## [Task details]
Set out exactly, line by line, the stretch of data below that begins at the line containing "2. Propionyl-CoA carboxylase, EC 6.4.1.3" and ends at the line containing "Subsystem: Propanoate metabolism", with both ends kept.

─── Input

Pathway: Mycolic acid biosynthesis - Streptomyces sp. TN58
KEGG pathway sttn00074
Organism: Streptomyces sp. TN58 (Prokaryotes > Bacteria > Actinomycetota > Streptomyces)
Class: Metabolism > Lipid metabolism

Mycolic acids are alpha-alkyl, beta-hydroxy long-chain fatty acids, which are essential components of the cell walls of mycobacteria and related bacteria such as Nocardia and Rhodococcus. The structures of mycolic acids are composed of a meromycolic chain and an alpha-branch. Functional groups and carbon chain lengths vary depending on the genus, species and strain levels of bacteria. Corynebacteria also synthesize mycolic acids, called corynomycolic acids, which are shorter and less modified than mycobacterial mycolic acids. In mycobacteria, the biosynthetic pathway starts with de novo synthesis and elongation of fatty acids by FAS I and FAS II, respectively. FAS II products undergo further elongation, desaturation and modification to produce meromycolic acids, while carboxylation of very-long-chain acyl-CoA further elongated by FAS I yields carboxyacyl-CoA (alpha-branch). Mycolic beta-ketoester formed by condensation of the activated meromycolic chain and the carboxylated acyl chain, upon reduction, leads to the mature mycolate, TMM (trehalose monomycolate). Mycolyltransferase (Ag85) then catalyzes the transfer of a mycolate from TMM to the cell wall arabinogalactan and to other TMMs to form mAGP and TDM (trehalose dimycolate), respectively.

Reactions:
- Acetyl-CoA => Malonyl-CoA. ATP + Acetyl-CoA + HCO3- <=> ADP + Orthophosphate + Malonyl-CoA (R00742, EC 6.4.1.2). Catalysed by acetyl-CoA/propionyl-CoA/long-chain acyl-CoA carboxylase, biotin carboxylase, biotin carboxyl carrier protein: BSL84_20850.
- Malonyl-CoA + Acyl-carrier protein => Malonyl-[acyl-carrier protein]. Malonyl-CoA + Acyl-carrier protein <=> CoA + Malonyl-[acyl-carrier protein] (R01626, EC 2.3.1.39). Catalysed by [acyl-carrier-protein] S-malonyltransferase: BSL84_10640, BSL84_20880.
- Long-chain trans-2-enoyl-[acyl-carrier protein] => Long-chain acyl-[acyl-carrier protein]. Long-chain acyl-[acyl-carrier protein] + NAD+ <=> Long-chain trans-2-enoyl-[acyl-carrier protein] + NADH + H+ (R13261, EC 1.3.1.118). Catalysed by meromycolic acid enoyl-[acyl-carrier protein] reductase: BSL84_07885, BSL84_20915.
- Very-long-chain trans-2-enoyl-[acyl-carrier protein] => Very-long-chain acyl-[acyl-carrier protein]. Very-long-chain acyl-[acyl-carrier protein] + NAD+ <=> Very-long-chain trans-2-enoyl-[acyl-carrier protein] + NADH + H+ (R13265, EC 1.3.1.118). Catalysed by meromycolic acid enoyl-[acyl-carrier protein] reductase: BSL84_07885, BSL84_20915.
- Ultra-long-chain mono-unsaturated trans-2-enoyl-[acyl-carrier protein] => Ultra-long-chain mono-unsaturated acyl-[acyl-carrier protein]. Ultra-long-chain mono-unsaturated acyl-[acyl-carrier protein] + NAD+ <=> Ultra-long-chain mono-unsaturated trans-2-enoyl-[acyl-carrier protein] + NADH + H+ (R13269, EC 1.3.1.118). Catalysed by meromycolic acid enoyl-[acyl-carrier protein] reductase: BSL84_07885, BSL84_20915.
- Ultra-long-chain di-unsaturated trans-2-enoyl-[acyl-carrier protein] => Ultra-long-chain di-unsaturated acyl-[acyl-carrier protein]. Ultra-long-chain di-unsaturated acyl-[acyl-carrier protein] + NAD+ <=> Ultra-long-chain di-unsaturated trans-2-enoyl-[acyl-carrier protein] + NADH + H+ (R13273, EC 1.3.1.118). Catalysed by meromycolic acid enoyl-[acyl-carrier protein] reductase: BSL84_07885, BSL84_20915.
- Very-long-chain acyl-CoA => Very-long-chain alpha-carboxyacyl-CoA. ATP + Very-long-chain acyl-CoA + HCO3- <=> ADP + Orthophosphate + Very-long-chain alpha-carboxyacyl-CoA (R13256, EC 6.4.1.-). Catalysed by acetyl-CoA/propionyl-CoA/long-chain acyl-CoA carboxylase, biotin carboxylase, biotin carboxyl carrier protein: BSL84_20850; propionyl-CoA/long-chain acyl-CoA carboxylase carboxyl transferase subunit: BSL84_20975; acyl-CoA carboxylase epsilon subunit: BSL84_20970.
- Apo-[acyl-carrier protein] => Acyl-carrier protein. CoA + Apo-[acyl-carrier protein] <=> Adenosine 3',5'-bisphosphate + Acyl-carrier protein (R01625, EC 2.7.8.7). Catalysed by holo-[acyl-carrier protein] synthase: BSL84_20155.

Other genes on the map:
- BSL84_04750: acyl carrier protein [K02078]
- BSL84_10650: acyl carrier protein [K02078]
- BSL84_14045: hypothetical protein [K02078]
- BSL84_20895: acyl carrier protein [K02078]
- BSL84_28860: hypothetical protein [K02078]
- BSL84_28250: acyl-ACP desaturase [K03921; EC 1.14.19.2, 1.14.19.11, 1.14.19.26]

──────
─── Input

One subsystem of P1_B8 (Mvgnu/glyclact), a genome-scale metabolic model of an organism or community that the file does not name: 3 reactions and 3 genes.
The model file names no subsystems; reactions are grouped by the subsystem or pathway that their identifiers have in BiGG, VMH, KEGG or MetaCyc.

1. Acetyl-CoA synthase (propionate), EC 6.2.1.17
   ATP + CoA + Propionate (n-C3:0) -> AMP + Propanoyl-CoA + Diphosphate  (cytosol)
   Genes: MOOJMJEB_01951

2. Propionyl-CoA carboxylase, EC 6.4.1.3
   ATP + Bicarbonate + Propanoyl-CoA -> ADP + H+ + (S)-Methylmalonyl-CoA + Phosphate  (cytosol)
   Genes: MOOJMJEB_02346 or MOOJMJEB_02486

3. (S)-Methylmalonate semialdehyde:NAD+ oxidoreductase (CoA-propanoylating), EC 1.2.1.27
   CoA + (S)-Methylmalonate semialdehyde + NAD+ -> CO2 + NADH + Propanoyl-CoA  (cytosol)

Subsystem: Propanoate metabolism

──────

## [Completed task]
2. Propionyl-CoA carboxylase, EC 6.4.1.3
   ATP + Bicarbonate + Propanoyl-CoA -> ADP + H+ + (S)-Methylmalonyl-CoA + Phosphate  (cytosol)
   Genes: MOOJMJEB_02346 or MOOJMJEB_02486

3. (S)-Methylmalonate semialdehyde:NAD+ oxidoreductase (CoA-propanoylating), EC 1.2.1.27
   CoA + (S)-Methylmalonate semialdehyde + NAD+ -> CO2 + NADH + Propanoyl-CoA  (cytosol)

Subsystem: Propanoate metabolism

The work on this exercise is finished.